Di Indonesia, pemanfaatan tanaman sebagai obat-obatan juga telah berlangsung sejak ribuan tahun yang lalu. Tetapi, penggunaannya belum terdokumentasi dengan baik. Pada pertengahan abad XVII, seorang botanikus bernama Jacobus Rontius (1592-1631) mengumumkan khasiat tumbuh-tumbuhan dalam bukunya De Indiae Untriusquere Naturali et Medica. Meskipun hanya 60 jenis tumbuh-tumbuhan yang diteliti , tetapi buku ini merupakan dasar dari penelitian tumbuh-tumbuhan obat oleh N.A Van Rheede tot Draakestein (1637-1691) dalam bukunya Hortus Indicus Malabaricus.

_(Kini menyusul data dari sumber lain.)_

Organism: Cucumis sativus
Source: MapMan bin assignment (MapMan store resource 536)

Genes assigned to this bin (17):
csav3_2g004940, csav3_1g030140, csav3_2g005290, csav3_5g039700, csav3_2g005040, csav3_2g004890, csav3_3g041230, csav3_2g009690, csav3_2g005060, csav3_3g041210, csav3_2g005210, csav3_2g008390, csav3_5g039760, csav3_2g005270, csav3_2g005050, csav3_5g025850, csav3_2g004870

MapMan bin: External stimuli response > pathogen > effector-triggered immunity (ETI) network > TNL-mediated effector-triggered immunity > effector receptor (NLR)
Identifier: 26.9.2.1.1
Parent terms: is a External stimuli response > pathogen > effector-triggered immunity (ETI) network > TNL-mediated effector-triggered immunity
# Amino acid metabolism > biosynthesis > shikimate family > tryptophan > anthranilate synthase heterodimer

Organism: Schrenkiella parvula
Source: MapMan bin assignment (PLAZA 5.0)

Amino acid metabolism > biosynthesis > shikimate family > tryptophan > anthranilate synthase heterodimer > subunit alpha (2):
- Sp4g12410
- Sp6g37170

Amino acid metabolism > biosynthesis > shikimate family > tryptophan > anthranilate synthase heterodimer > subunit beta (1):
- Sp1g23070

Identifier: 4.1.5.3.1
Parent terms: is a Amino acid metabolism > biosynthesis > shikimate family > tryptophan
Child terms with annotated genes: Amino acid metabolism > biosynthesis > shikimate family > tryptophan > anthranilate synthase heterodimer > subunit alpha (2); Amino acid metabolism > biosynthesis > shikimate family > tryptophan > anthranilate synthase heterodimer > subunit beta (1)
A KEGG organism pathway
Organism: Pterocles gutturalis (yellow-throated sandgrouse) (Eukaryotes > Animals > Birds > other Neoaves)

Genes:
LAMP1 (104459232): lysosome-associated membrane glycoprotein 1 [K06528]
LAMP2 (104462907): lysosome-associated membrane glycoprotein 2 [K06528]
DAG1 (104462376): dystroglycan [K06265]
NRP2 (104463513): neuropilin-2 [K06819]
TFRC (104457768): transferrin receptor protein 1 [K06503]
MYH9 (104463375): myosin-9 [K10352]
104468045: myosin-10 [K10352]
MYH11 (104471392): LOW QUALITY PROTEIN: myosin-11 [K10352]
104463472: LOW QUALITY PROTEIN: protocadherin-1-like [K16498]
PCDH20 (104463480): protocadherin-20 [K16498]
104466306: protocadherin-11 X-linked-like [K16498]
PCDH9 (104471681): protocadherin-9 [K16498]

The pathway described above: Virion - Lassa virus and SFTS virus - Pterocles gutturalis (yellow-throated sandgrouse)
KEGG pathway pguu03273
Class: Genetic Information Processing > Information processing in viruses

Pada tahun 1888, di Bogor didirikan Chemis Pharmacologisch Laboratorium sebagai bagian dari Kebun Raya Bogor dengan tujuan menyelidiki bahan atau zat-zat yang terdapat dalam tumbuhan yang dapat digunakan untuk obat-obatan. Selanjutnya, penelitian dan publikasi mengenai khasiat tanaman obat-obatan semakin berkembang.
Simplisia Tanaman Obat
Gunawan dan Mulyani (Penebar Swadaya, 2004) menjelaskan bahwa simplisia merupakan istilah yang digunakan untuk menyebut bahan-bahan obat alam yang masih dalam wujud aslinya atau belum mengalami perubahan bentuk. Sementara, menurut Departemen Kesehatan RI, simplisia adalah bahan alami yang digunakan untuk obat dan belum mengalami perubahan proses apapun, kecuali dinyatakan lain (umumnya berupa bahan yang telah dikeringkan).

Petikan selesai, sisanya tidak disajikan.